Tile artworks

The rise of new life by Bettina Mihalas

The process of fertilisation, depicted as a sunrise.

The sun symbolises an ovulated human egg and the rays are sperm racing towards it. The artwork captures the urgency of conception while celebrating the beauty and wonder of a potential new life

Crafting the metaphase plate by Nigel Burroughs

Chromosomes captured by microtubules.

This represents paired chromosomes (chromosome arms in cream) and the mechanical spindle with its two poles (orange) that send out fibres (red) to capture the chromosomes and repositions them in the cell. My work focuses on the mechanics of chromosome movement and changes in their internal architecture (green and black dots) under the forces from the spindle. I also work on human reproduction, hence the suggestion of insects and flowers.

To err (in mitosis) is human by Dr Emma Ford 

A zygote during first mitotic division.

We have recently discovered that the first division of human embryos is highly error prone. During the first mitosis, chromosomes are much more likely to be segregated to wrong cells than in later cell divisions. 

Here we see the chromosomes (colourful rods) are aligned in a metaphase plate. However, one of the chromosomes (top right, in red) is unaligned, meaning that it is not connected correctly to the spindle fibres and will likely end up mis-segregated.

The tale of oocyte development by Cerys Curie 

A zoom into an immature egg cell. 

The oocyte (or an egg cell) is unique. With approximately 0.13mm in diameter, it is the largest cell in the body. Being formed in utero, they complete the first part of female gamete development before birth and stay dormant ever since. 

In the IVF world, this is referred to as a germinal vesicle egg, or a GV. This is because of a prominent nucleus (brown circle), which at this stage is known as a germinal vesicle. It contains the whole genetic material of the cell (DNA is represented by blue and green lines). After the onset of puberty, several oocytes will be recruited every month and continue their development. However, the chromosome segregation processes will not be complete until after fertilisation.

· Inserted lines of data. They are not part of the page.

43771.9 (emmamglass/PATHGENN): Citrate cycle (TCA cycle)
Organism: Corynebacterium urealyticum
11 reactions and 13 genes.
The model file names no subsystems; reactions are grouped by the subsystem or pathway that their identifiers have in BiGG, VMH, KEGG or MetaCyc.

reaction | equation | compartment | EC | gene rule | PMID
rxn34245_c: Malate Dehydrogenase (Nad) | L-Malate + NAD <-> Oxaloacetate + NADH + H+ | cytosol | 1.1.1.299, 1.1.1.37 | cur:cu1376 | -
rxn34204_c: Citrate Synthase | H2O + Acetyl-CoA + Oxaloacetate -> Citrate + CoA + H+ | cytosol | 2.3.3.1, 2.3.3.16, 2.3.3.3 | sgb:WQO_27050 or cur:cu1557 | -
rxn33231_c: Aconitate Hydratase | Citrate <-> H2O + cis-Aconitate | cytosol | 4.2.1.3, 4.2.1.4 | cua:CU7111_1003 | -
rxn34304_c: Aconitate Hydratase, Cytoplasmic, Putative / Citrate Hydro-Lyase/Aconitase, Putative | cis-Aconitate + H2O <-> Isocitrate | cytosol | 4.2.1.3 | cua:CU7111_1003 | -
rxn32171_c: Isocitrate:Nadp+ Oxidoreductase | NADP + Isocitrate <-> NADPH + H+ + Oxalosuccinate | cytosol | 1.1.1.42 | cur:cu0425 | -
rxn25051_c: IDH (ambiguous) | Oxalosuccinate + H+ -> CO2 + 2-Oxoglutarate | cytosol | 1.1.1.42, 4.1.1.- | cur:cu0425 | -
rxn31217_c: 2-Oxoglutarate Dehydrogenase E1 Component, Putative / Oxoglutarate Decarboxylase, Putative / Alpha-Ketoglutaric Dehydrogenase, Putative | 2-Oxoglutarate + TPP + H+ -> 3-Carboxy-1-hydroxypropyl-ThPP + CO2 | cytosol | 1.2.4.2 | cgl:NCgl1084 | -
rxn31243_c: 2-oxoglutarate dehydrogenase E1 component, putative / oxoglutarate decarboxylase, putative / alpha-ketoglutaric dehydrogenase, putative | 3-Carboxy-1-hydroxypropyl-ThPP + Enzyme N6-(lipoyl)lysine <-> S-Succinyldihydrolipoamide-E + TPP | cytosol | 1.2.4.2 | cgl:NCgl1084 | -
rxn31235_c: 2-oxoacid dehydrogenase family protein | Succinyl-CoA + Dihydrolipoamide-E <-> S-Succinyldihydrolipoamide-E + CoA | cytosol | 2.3.1.61 | cur:cu1247 | -
rxn33856_c: Fumarate Hydratase | L-Malate <-> Fumarate + H2O | cytosol | 4.2.1.2 | cur:cu0613 | -
rxn30643_c: Complex_II | Q + Succinate <-> QH2 + Fumarate | cytosol | 1.3.5.1 | cur:cu0201 or cur:cu0202 or caba:SBC2_75270 or cur:cu0203 or sutk:FG381_00475 | -
117. isoheptadecanoyl-glycerol-3-phosphate O-acyltransferase, EC 2.3.1.15
   Glycerol 3-phosphate + fa11coa, Iso-C17:0 CoA Isoheptadecanoyl-CoA => 1-isoheptadecanoyl-sn-glycerol 3-phosphate (15-methyl-hexadecanoyl, iso-C17) + CoA  (cytosol)
   Genes: F923_RS14605

118. isoheptadecanoyl-1-acylglycerol-3-phosphate O-acyltransferase, EC 2.3.1.51
   1-isoheptadecanoyl-sn-glycerol 3-phosphate (15-methyl-hexadecanoyl, iso-C17) + fa11coa, Iso-C17:0 CoA Isoheptadecanoyl-CoA => CoA + 1,2-diisoheptadecanoyl-sn-glycerol 3-phosphate (15-methyl-hexadecanoyl, iso-C17)  (cytosol)
   Genes: F923_RS01230

119. isoheptadecanoyl-phosphatidate cytidylyltransferase, EC 2.7.7.41
   CTP + H+ + 1,2-diisoheptadecanoyl-sn-glycerol 3-phosphate (15-methyl-hexadecanoyl, iso-C17) => CDP-1,2-diisoheptadecanoylglycerol (15-methyl-hexadecanoyl, iso-C17) + Diphosphate  (cytosol)
   Genes: F923_RS06615

120. isoheptadecanoyl-CDPdiacylglycerolsn-glycerol-3-phosphate 3-phosphatidyltransferase, EC 2.7.8.5
   CDP-1,2-diisoheptadecanoylglycerol (15-methyl-hexadecanoyl, iso-C17) + Glycerol 3-phosphate => CMP + H+ + Phosphatidylglycerophosphate (15-methyl-hexadecanoyl, iso-C17)  (cytosol)
   Genes: F923_RS11555 or pgsA [WP_016806864.1]

121. isoheptadecanoyl-Phosphatidylglycerophosphate phosphohydrolase, EC 3.1.3.27
   H2O + Phosphatidylglycerophosphate (15-methyl-hexadecanoyl, iso-C17) => Phosphatidylglycerol (15-methyl-hexadecanoyl, iso-C17) + phosphate  (cytosol)
   Genes: F923_RS13105 or WP_005108347.1

122. isoheptadecanoyl-CDPdiacylglycerol-serine O-phosphatidyltransferase, EC 2.7.8.8
   CDP-1,2-diisoheptadecanoylglycerol (15-methyl-hexadecanoyl, iso-C17) + L-serine => CMP + H+ + Phosphatidylserine (15-methyl-hexadecanoyl, iso-C17)  (cytosol)
   Genes: F923_RS15010 or WP_005108642.1

123. isoheptadecanoyl-phosphatidylserine decarboxylase, EC 4.1.1.65
   H+ + Phosphatidylserine (15-methyl-hexadecanoyl, iso-C17) => CO2 + Phosphatidylethanolamine (15-methyl-hexadecanoyl, iso-C17)  (cytosol)
   Genes: WP_005108179.1 or F923_RS12190

124. Glycerol-3-Phosphate Dehydrogenase (NAD), EC 1.1.1.94
   Glycerol 3-phosphate + NAD+ <=> Dihydroxyacetone phosphate + H+ + NADH  (cytosol)
   Genes: F923_RS07210 or F923_RS07210

125. Alkaline Phosphatase, EC 3.1.3.1
   Dihydroxyacetone phosphate + H2O => glycerone + phosphate  (cytosol)
   Genes: F923_RS13625 or WP_035335411.1 or WP_004280933.1

126. glycerol-3-phosphate dehydrogenase (NADP), EC 1.1.1.94
   Glycerol 3-phosphate + NADP+ => Dihydroxyacetone phosphate + H+ + NADPH  (cytosol)
   Genes: F923_RS07210 or F923_RS07210

127. glycerol-3-phosphate dehydrogenase (ubiquinone-8), EC 1.1.99.5
   Glycerol 3-phosphate + Ubiquinone-8 => Dihydroxyacetone phosphate + Ubiquinol-8  (cytosol)
   Genes: PYW33_RS09360 [WP_004280094.1]
Long-Chain-Fatty-Acid- Coenzyme A Ligase (reversible) (No1) | 0.00023148 prot_O60488 [extracellular] + pmet_RE3335X_REV [peroxisome] → 6,7-dihydro-5-oxo-12-epi-LTB4 [peroxisome] + ATP [peroxisome] + CoA [peroxisome] | several | - | ACSL4 | -
Long-Chain-Fatty-Acid- Coenzyme A Ligase (reversible) (No2) | 0.00023148 prot_O95573 [extracellular] + pmet_RE3335X_REV [peroxisome] → 6,7-dihydro-5-oxo-12-epi-LTB4 [peroxisome] + ATP [peroxisome] + CoA [peroxisome] | several | - | ACSL3 | -
Long-Chain-Fatty-Acid- Coenzyme A Ligase (reversible) (No3) | 0.00023148 prot_O14975 [extracellular] + pmet_RE3335X_REV [peroxisome] → 6,7-dihydro-5-oxo-12-epi-LTB4 [peroxisome] + ATP [peroxisome] + CoA [peroxisome] | several | - | SLC27A2 | -
Long-Chain-Fatty-Acid- Coenzyme A Ligase (reversible) (No4) | 0.00023148 prot_P33121 [extracellular] + pmet_RE3335X_REV [peroxisome] → 6,7-dihydro-5-oxo-12-epi-LTB4 [peroxisome] + ATP [peroxisome] + CoA [peroxisome] | several | - | ACSL1 | -
Long-Chain-Fatty-Acid- Coenzyme A Ligase (reversible) (No5) | 0.00023148 prot_Q9ULC5 [extracellular] + pmet_RE3335X_REV [peroxisome] → 6,7-dihydro-5-oxo-12-epi-LTB4 [peroxisome] + ATP [peroxisome] + CoA [peroxisome] | several | - | ACSL5 | -
Long-Chain-Fatty-Acid- Coenzyme A Ligase (No2) | 0.0095785 prot_O95573 [extracellular] + pmet_RE3335X [peroxisome] → 5-oxo-12(R)-hydroxy-eicosa-(8E,10E,14Z)-trienoyl-CoA [peroxisome] + AMP [peroxisome] + PPi [peroxisome] | several | - | ACSL3 | -
Long-Chain-Fatty-Acid- Coenzyme A Ligase (No3) | 0.0095785 prot_O14975 [extracellular] + pmet_RE3335X [peroxisome] → 5-oxo-12(R)-hydroxy-eicosa-(8E,10E,14Z)-trienoyl-CoA [peroxisome] + AMP [peroxisome] + PPi [peroxisome] | several | - | SLC27A2 | -
Long-Chain-Fatty-Acid- Coenzyme A Ligase (No4) | 0.0095785 prot_P33121 [extracellular] + pmet_RE3335X [peroxisome] → 5-oxo-12(R)-hydroxy-eicosa-(8E,10E,14Z)-trienoyl-CoA [peroxisome] + AMP [peroxisome] + PPi [peroxisome] | several | - | ACSL1 | -
Long-Chain-Fatty-Acid- Coenzyme A Ligase (No5) | 0.0095785 prot_Q9ULC5 [extracellular] + pmet_RE3335X [peroxisome] → 5-oxo-12(R)-hydroxy-eicosa-(8E,10E,14Z)-trienoyl-CoA [peroxisome] + AMP [peroxisome] + PPi [peroxisome] | several | - | ACSL5 | -
Long-Chain-Fatty-Acid- Coenzyme A Ligase (arm) | 10,11-dihydro-12-epi-LTB4 + ATP + CoA → pmet_RE3446M | mitochondria | - | ACSL4 or ACSL3 or ACSL1 or ACSL5 | -
Long-Chain-Fatty-Acid- Coenzyme A Ligase (No1) | 0.0095785 prot_O60488 [extracellular] + pmet_RE3446M [mitochondria] → 10,11-dihydro-LTB4-CoA [mitochondria] + AMP [mitochondria] + PPi [mitochondria] | several | - | ACSL4 | -
Long-Chain-Fatty-Acid- Coenzyme A Ligase (reversible) (arm) | 10,11-dihydro-LTB4-CoA + AMP + PPi → pmet_RE3446M_REV | mitochondria | - | ACSL4 or ACSL3 or ACSL1 or ACSL5 | -
Long-Chain-Fatty-Acid- Coenzyme A Ligase (reversible) (No1) | 0.00023148 prot_O60488 [extracellular] + pmet_RE3446M_REV [mitochondria] → 10,11-dihydro-12-epi-LTB4 [mitochondria] + ATP [mitochondria] + CoA [mitochondria] | several | - | ACSL4 | -
Long-Chain-Fatty-Acid- Coenzyme A Ligase (reversible) (No2) | 0.00023148 prot_O95573 [extracellular] + pmet_RE3446M_REV [mitochondria] → 10,11-dihydro-12-epi-LTB4 [mitochondria] + ATP [mitochondria] + CoA [mitochondria] | several | - | ACSL3 | -
Long-Chain-Fatty-Acid- Coenzyme A Ligase (reversible) (No3) | 0.00023148 prot_P33121 [extracellular] + pmet_RE3446M_REV [mitochondria] → 10,11-dihydro-12-epi-LTB4 [mitochondria] + ATP [mitochondria] + CoA [mitochondria] | several | - | ACSL1 | -
Long-Chain-Fatty-Acid- Coenzyme A Ligase (reversible) (No4) | 0.00023148 prot_Q9ULC5 [extracellular] + pmet_RE3446M_REV [mitochondria] → 10,11-dihydro-12-epi-LTB4 [mitochondria] + ATP [mitochondria] + CoA [mitochondria] | several | - | ACSL5 | -
Long-Chain-Fatty-Acid- Coenzyme A Ligase (No2) | 0.0095785 prot_O95573 [extracellular] + pmet_RE3446M [mitochondria] → 10,11-dihydro-LTB4-CoA [mitochondria] + AMP [mitochondria] + PPi [mitochondria] | several | - | ACSL3 | -
Long-Chain-Fatty-Acid- Coenzyme A Ligase (No3) | 0.0095785 prot_P33121 [extracellular] + pmet_RE3446M [mitochondria] → 10,11-dihydro-LTB4-CoA [mitochondria] + AMP [mitochondria] + PPi [mitochondria] | several | - | ACSL1 | -
Long-Chain-Fatty-Acid- Coenzyme A Ligase (No4) | 0.0095785 prot_Q9ULC5 [extracellular] + pmet_RE3446M [mitochondria] → 10,11-dihydro-LTB4-CoA [mitochondria] + AMP [mitochondria] + PPi [mitochondria] | several | - | ACSL5 | -
Long-Chain-Fatty-Acid- Coenzyme A Ligase (arm) | ATP + CoA + 10,11-dihydro-12-epi-LTB4 → pmet_RE3446R | endoplasmic reticulum | - | ACSL4 or ACSL3 or SLC27A2 or ACSL1 or ACSL5 | -
Long-Chain-Fatty-Acid- Coenzyme A Ligase (No1) | 0.0095785 prot_O60488 [extracellular] + pmet_RE3446R [endoplasmic reticulum] → 10,11-dihydro-LTB4-CoA [endoplasmic reticulum] + AMP [endoplasmic reticulum] + PPi [endoplasmic reticulum] | several | - | ACSL4 | -
Long-Chain-Fatty-Acid- Coenzyme A Ligase (reversible) (arm) | 10,11-dihydro-LTB4-CoA + AMP + PPi → pmet_RE3446R_REV | endoplasmic reticulum | - | ACSL4 or ACSL3 or SLC27A2 or ACSL1 or ACSL5 | -
Long-Chain-Fatty-Acid- Coenzyme A Ligase (reversible) (No1) | 0.00023148 prot_O60488 [extracellular] + pmet_RE3446R_REV [endoplasmic reticulum] → ATP [endoplasmic reticulum] + CoA [endoplasmic reticulum] + 10,11-dihydro-12-epi-LTB4 [endoplasmic reticulum] | several | - | ACSL4 | -
Long-Chain-Fatty-Acid- Coenzyme A Ligase (reversible) (No2) | 0.00023148 prot_O95573 [extracellular] + pmet_RE3446R_REV [endoplasmic reticulum] → ATP [endoplasmic reticulum] + CoA [endoplasmic reticulum] + 10,11-dihydro-12-epi-LTB4 [endoplasmic reticulum] | several | - | ACSL3 | -
Long-Chain-Fatty-Acid- Coenzyme A Ligase (reversible) (No3) | 0.00023148 prot_O14975 [extracellular] + pmet_RE3446R_REV [endoplasmic reticulum] → ATP [endoplasmic reticulum] + CoA [endoplasmic reticulum] + 10,11-dihydro-12-epi-LTB4 [endoplasmic reticulum] | several | - | SLC27A2 | -
Long-Chain-Fatty-Acid- Coenzyme A Ligase (reversible) (No4) | 0.00023148 prot_P33121 [extracellular] + pmet_RE3446R_REV [endoplasmic reticulum] → ATP [endoplasmic reticulum] + CoA [endoplasmic reticulum] + 10,11-dihydro-12-epi-LTB4 [endoplasmic reticulum] | several | - | ACSL1 | -
Long-Chain-Fatty-Acid- Coenzyme A Ligase (reversible) (No5) | 0.00023148 prot_Q9ULC5 [extracellular] + pmet_RE3446R_REV [endoplasmic reticulum] → ATP [endoplasmic reticulum] + CoA [endoplasmic reticulum] + 10,11-dihydro-12-epi-LTB4 [endoplasmic reticulum] | several | - | ACSL5 | -
Long-Chain-Fatty-Acid- Coenzyme A Ligase (No2) | 0.0095785 prot_O95573 [extracellular] + pmet_RE3446R [endoplasmic reticulum] → 10,11-dihydro-LTB4-CoA [endoplasmic reticulum] + AMP [endoplasmic reticulum] + PPi [endoplasmic reticulum] | several | - | ACSL3 | -
Long-Chain-Fatty-Acid- Coenzyme A Ligase (No3) | 0.0095785 prot_O14975 [extracellular] + pmet_RE3446R [endoplasmic reticulum] → 10,11-dihydro-LTB4-CoA [endoplasmic reticulum] + AMP [endoplasmic reticulum] + PPi [endoplasmic reticulum] | several | - | SLC27A2 | -
HMR_3433: Enoyl Coenzyme A Hydratase | 10,13,16,19-docosatetraenoyl-CoA + 10 CoA + 6 FAD + 10 H2O + 10 NAD+ → 11 acetyl-CoA + 6 FADH2 + 10 H+ + 10 NADH | mitochondria | 4.2.1.17, 1.1.1.35, 1.1.1.211, 1.3.8.7, 1.3.8.8, 1.3.8.9, 2.3.1.16 | ACAA1 or HSD17B10 or ACADVL or HADHA or ACADL or ACADM or ECHS1 or HADHB or HADH or ACAA2 or ACAD9 | -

The mitotic spindle’s dance by Jonathon Harrison 

Mature mitotic spindle ready to segregate chromosomes

Individual chromosomes are usually spread out throughout the cell nucleus but at a stage called metaphase, they line up ready to be split. 

Here we see the purple chromosomes and the green microtubules ready to pull them apart. 

Sibling rivalry by Constandina Koki 

Sister chromatics separating in anaphase.

Here we see sister chromatids (the brown squiggly lines) being pulled apart during a cell division stage called anaphase. 

Two of these sister chromatids, identical in information, make up the familiar X shape of a chromosome. 

The canvas of life by Lucy Munro 

Chromosome spread from a mouse oocyte.

The kinetochore is a disc-shaped protein structure (the green and red spots) where spindle fibres (blue) attach during the cell division process. These spindles pull apart the two sister chromatids of the chromosome, leaving two identical sets of information.

A leap through life by Gerard Pieper 

Three stages in the development of the frog: the egg, fertilisation, and the full frog

I study frog eggs to get to know more about the meiotic divisions, the specialised divisions that result in gametes: oocytes (egg) and sperm. 

It takes two by Adele Marston 

A section of a human egg arrested at metaphase II and awaiting fertilisation by an army of sperm.

One set of chromosomes (blue in transparent blob) has been discarded in the polar body and upon fertilisation, a second set of chromosomes will be discarded in a second polar body. 

Genetic Mosaic: gene transfer through generations by Muriel Erent

Meiosis II: cell division leading to gamete formation.

Meiosis 2 is when the gametes, sperm or egg, form. Centromeres (see here as circles) divide, and each chromatid (4 shown here) moves to the opposite side of the cell. This allow every gamete (male or female) to be different and contain information from both parents. Later, during fertilisation, the gamete will fuse with another to create a unique individual.

Bivalents intertwined by Andrew McAinsh

Meiosis II: capture and segregation of bivalents.

A bivalent is a pair of homologous chromosomes - one that originally came from the father, and one that came from the mother. During meiosis 1 these chromosomes are pulled away from each other, with only one making it into the future egg. They are able to move because they are connected via kinetochores (the blue and white blobs) to dynamic polymers that can grow and shrink. These are called microtubules (shown here is the brown wires).

Our work is trying to understand how the egg makes sure they both attach to the same side - otherwise errors can be made leading to developmental syndromes (like Downs Syndrome) and even pregnancy loss.

Breaking free by Geraldine Hartshorne 

Human embryo at the blastocyst stage (around day 5 of development) hatching from its shell (the zona pellucida)

The hatching cells (blue) make contact with the underlying cells of the endometrium (womb lining) at implantation. The embryo is attaching at a gap in the endometrial cells, and the orange signifies molecular signals passing between the endometrium and the embryo as they communicate in preparation for implantation.